This article first appeared in Bloomberg News.
Auto-parts suppliers shares jumped in Asian trading after Wall Street Journal reported that Tesla Inc. reached an agreement with Shanghai’s government to build a fully owned manufacturing facility in the city’s free trade zone.
“As far as I know, there is no such agreement,” Guo Lei, an official at Shanghai’s Economy and Information Technology Commission who is in charge of new-energy vehicle projects, said in a phone interview Monday. In a statement, Palo Alto, California-based Tesla reiterated that it’s working with Shanghai’s government to explore local manufacturing.

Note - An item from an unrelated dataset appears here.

Column: 41375_2024_2387_MOESM7_ESM.xlsx-Supplementary_Table_3-Unnamed_3
Genes (641): ABTB2, ABTB3, ACAA1, ACHE, ADAMTS10, ADAMTS13, ADARB1, ADAT3, ADCK2, ADM, ADM2, AGAP3, AK5, AKAP17A, ALKBH5, AMIGO1, AMPD2, ANGPTL6, ANKH, ANKRD24, ANKRD37, ANKRD50, AP5B1, APBB3, ARC, ARG2, ARHGAP31, ARHGAP9, ARHGEF1, ARHGEF39, ARL4C, ARL4D, ARRDC2, ASB6, ATAD3A, ATAD3B, ATG9B, ATP1B2, ATP1B3, AVPI1, AXL, B3GALT6, B4GALT1, BAG3, BAIAP2, BAMBI, BCL3, BCL9L, BICDL1, BIRC2, BTBD19, BTBD6, BTG1, BTG2, C17orf107, C17orf67, C1orf198, C1orf56, C2CD2L, C2CD4D, C2orf92, C4orf33, C8orf82, C9orf40, CACNA1F, CACNA1H, CACYBP, CAPN5, CARMIL2, CCDC117, CCL20, CCNE1, CD109, CD44, CD55, CD6, CDC34, CDC50B, CDH24, CDK13, CDKN1A, CENPK, CERK, CERS6, CHAC1, CHKA, CHML, CHORDC1, CHPF, CHRNE, CHST2, CHTF18, CITED4, CKAP4, CKB, CLN8, CNKSR2, CNN3, COL11A2, COL18A1, COL1A1, COQ10A, CPEB2, CRISPLD2, CSF1, CSNK1G2, CSRNP1, CXADR, CXCL16, CYP2U1, CYP4V2, CYP51A1, CYSTM1, DAGLB, DBH, DBNDD2, DBP, DCBLD2, DDIT4, DDR1, DDX51, DEDD2, DEPDC7, DGKD, DIPK2A, DIXDC1, DLGAP3, DLX2, DNAJA4, DNAJB1, DOK2, DOK4, DONSON, DSEL, DUS1L, DUSP1, DUSP2, DUSP28, DVL1, DVL2, DYNLL2, DYNLT4, DYRK3, EEIG1, EEIG2, EFEMP2, EGLN1, EGR3, EGR4, EHD1, EHD4, EIF4A3, ELL, ELL2, ELOVL4, ELOVL5, EMD, ENDOG, EOLA1, EPHB6, ERFL, ERRFI1, ERVH48-1, ESPN, ESYT2, EXT1, FAM110A, FAM117B, FAM149A, FAM193B, FAM222A, FASN, FBRSL1, FBXL14, FBXL22, FBXO33, FGD6, FGFBP3, FGFR1, FGFRL1, FKBP4, FLT1, FNDC4, FOXJ1, FRAT1, FRAT2, FXR2, FZD5, FZD7, GADD45A, GADD45B, GADD45G, GALNT12, GALR2, GCH1, GCK, GCOM1, GEM, GIPC3, GIPR, GIT1, GJB6, GLA, GMCL1, GNA11, GNL1, GORASP1, GPC2, GPR132, GPR150, GPR157, GPR35, GPRASP1, GPRASP2, GPRC5A, GRAMD1A, GRHL1, GRK2, GTPBP1, H2AX, H2BC26, HBEGF, HDAC5, HES4, HGSNAT, HNRNPAB, HNRNPU, HOMER1, HPCAL4, HSP90AA1, HSP90AB1, HSPA1A, HSPA1B, HSPA1L, HSPA2, HSPA6, HSPA8, HSPB1, HSPD1, HSPE1, HSPH1, ID3, IDUA, IER2, IER5, IER5L, IFRD1, IL17RB, IL17RC, IL4I1, ING2, INPP5A, INSIG1, IPMK, IRF2BPL, IRF6, IRS2, ITGA5, ITPKB, ITPKC, ITPRIP, IVNS1ABP, JAM3, JUN, JUNB, JUND, KCNA3, KCNC4, KCNK6, KCNMB4, KCNN4, KCTD11, KCTD12, KDM4B, KDM6B, KDM7A, KIAA1958, KISS1R, KLF10, KLF11, KLF13, KLF16, KLF2, KLF5, KLHL17, KLHL21, KLHL25, KLHL29, KLHL6, KMT5C, KRT18, LAMA3, LAT, LAYN, LDB1, LFNG, LGMN, LIF, LIME1, LINGO3, LMNA, LMNB2, LMTK3, LRRC8A, LRRFIP1, LTBP3, LYPD3, MADCAM1, MAFF, MAFK, MAGEF1, MAGIX, MAN1A1, MAN1C1, MAP1A, MAP2K1, MAP2K3, MAP3K11, MAP3K21, MAP7D1, MAPRE3, MARCHF3, MARCKSL1, MATCAP2, MAZ, MCL1, MED26, MEGF6, MFSD12, MIDN, MISP3, MKNK2, MLXIP, MMP9, MORC4, MPZL2, MTA1, MTFP1, MTHFD1L, MXD4, MXRA8, MYZAP, N4BP3, NACAD, NAF1, NCKAP5L, NDRG4, NECTIN1, NECTIN3, NEFM, NETO2, NFATC1, NFKB1, NFKBID, NIM1K, NKD1, NKRF, NKX3-1, NMB, NOCT, NOG, NOTCH4, NPPC, NR4A1, NR4A2, NR4A3, NRARP, NRIP3, NRL, NSMCE3, NTN4, NTN5, NUAK2, NUDT11, NUDT4, NXF1, OTUD7A, OTULIN, OXSR1, OXT, PAF1, PANX1, PAQR3, PATZ1, PCBP3, PCSK1N, PCSK5, PDE7A, PDXK, PEA15, PGF, PGP, PHF13, PHLDA2, PHLDB1, PHLDB3, PHOSPHO1, PI4K2A, PIM3, PINK1, PITPNC1, PITPNM2, PKIA, PLAUR, PLCL2, PLEC, PLEKHB2, PLEKHF1, PLEKHG5, PLK2, PLK3, PMEPA1, PNMA1, PNP, PNPLA2, PNPLA7, POLRMT, POU3F1, PPM1D, PPP1R13B, PPP1R35, PPP2R3B, PPT2, PRKCI, PRKCZ, PRMT9, PRRT1, PTGIR, PTP4A1, PTPRS, PURB, PUSL1, PWWP3A, PYGO2, RAB11FIP3, RAB15, RAB43, RAI1, RAI2, RALGAPA1, RARA, RASD1, RASL11A, RBFOX3, RBKS, RBM14, RBM15B, RBM20, RBM38, RBP5, RCOR1, RELT, REPIN1, RGCC, RGMB, RGS16, RHOF, RILPL2, RIN1, RIPK4, RND1, RNF144A, RNF215, RNF227, ROBO1, RRAD, RTN4RL1, S1PR2, SACK1F, SACK1G, SBK1, SC5D, SCARF2, SCD, SDF4, SDR42E2, SEC14L2, SECTM1, SEMA4B, SEMA7A, SERPINB9, SERPINE1, SERPINE2, SERPINH1, SERTAD1, SFRP5, SGK1, SGPP1, SH2B2, SH2D3A, SH3RF3, SHB, SHISA2, SIK1, SIK2, SIK3, SIPA1, SIRT1, SKI, SLBP, SLC10A3, SLC12A2, SLC16A1, SLC16A10, SLC16A13, SLC16A3, SLC19A2, SLC1A5, SLC22A17, SLC22A31, SLC25A25, SLC25A33, SLC26A1, SLC29A2, SLC2A4RG, SLC30A1, SLC35E1, SLC35E4, SLC39A8, SLC41A1, SLC5A3, SLC6A8, SLC7A5, SMAD7, SMARCA1, SMPD1, SMPD2, SMTN, SNAI1, SNX25, SNX32, SOCS1, SOCS3, SOWAHC, SOX12, SOX8, SPAG4, SPATA2L, SPEG, SPHK1, SPIRE2, SPSB1, SREBF1, ST3GAL5, ST6GALNAC6, STARD10, STARD4, STIP1, STK11, STK40, SUN2, TAF6L, TAMALIN, TBXA2R, TCF3, TEDC1, TESK1, TEX54, TGFB1, TGIF2, THAP2, TIPE1, TLE1, TLE2, TLNRD1, TMEM120B, TMEM121, TMEM165, TMEM170B, TMEM238, TMEM259, TMEM52, TMEM88, TMUB1, TNFAIP3, TNFRSF1B, TNFSF14, TNFSF9, TOB2, TP53INP2, TPCN1, TPGS1, TPST1, TRABD2A, TRAP1, TRAPPC14, TRIM28, TRIM3, TRIM39, TRIP10, TSC22D2, TSPAN33, TSPYL4, TUBA4A, TUBA4B, TUBB2A, TUBB2B, TUBB4A, TUBB4B, TUFT1, UAP1, UAP1L1, UBE2D1, UBE2O, UBE2S, UBTD1, ULBP3, USP2, USP27X, USP35, VASN, VIPR1, WDR45B, WDR47, WHRN, WNT1, WNT11, WNT7A, YPEL2, ZBTB22, ZBTB4, ZBTB7A, ZC3H12D, ZFAND5, ZFP36, ZFP36L2, ZFP69, ZFPM1, ZHX2, ZNF165, ZNF219, ZNF296, ZNF316, ZNF444, ZNF703, ZNF853, ZNF891, ZSCAN31, ZSWIM6, ZXDB, ZXDC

Tesla signed a preliminary agreement with local authorities to produce cars in the city, a move that would help lower manufacturing and shipping costs, people familiar with the matter told Bloomberg News in June. Two of those people said they weren’t aware of any material change when they were contacted on Monday about the Wall Street Journal report.
Tesla’s production plans in the largest auto market are closely followed by industry watchers and investors as China accelerates electric-car development and works on a timeframe to phase out conventional-engine cars. People familiar with the matter last month told Bloomberg that Chinese authorities are considering a proposal to allow overseas carmakers to set up wholly owned EV factories in free-trade zones, a move that would give Tesla a greater range of options. Current rules require foreign automakers to have joint ventures with local companies for domestic production.
Ningbo Xusheng Auto Technology Co. led gains among suppliers, surging by the 10 percent daily limit in Shanghai trading Monday. Tianjin Motor Dies Co. rose as much as 7.3 percent in Shenzhen. Beijing Zhong Ke San Huan High-Tech Co. and metals supplier Dongguan Eontec Co. also rose, while Cheng Uei Precision Industry Co. advanced in Taipei.
“We expect to more clearly define our plans for production in China by the end of the year,” Tesla said in a statement via WeChat. “We continue to evaluate potential manufacturing sites around the globe to serve the local markets. While we expect most of our production to remain in the U.S., we do need to establish local factories to ensure affordability for the markets they serve.”
Local production would make it easier for Tesla to access China’s auto-parts supply network and engineering talent pool at lower costs, accelerating sales growth and helping it compete with BYD Co. — China’s largest maker of electric cars — for market dominance, according to Bloomberg Intelligence.
China has identified new-energy vehicles as a strategic emerging industry and aims to boost annual sales of plug-in hybrids and fully electric cars 10-fold in the next decade. Last month, the government unveiled a set of emission rules, requiring almost all carmakers to manufacture zero- and low-emission vehicles starting in 2019.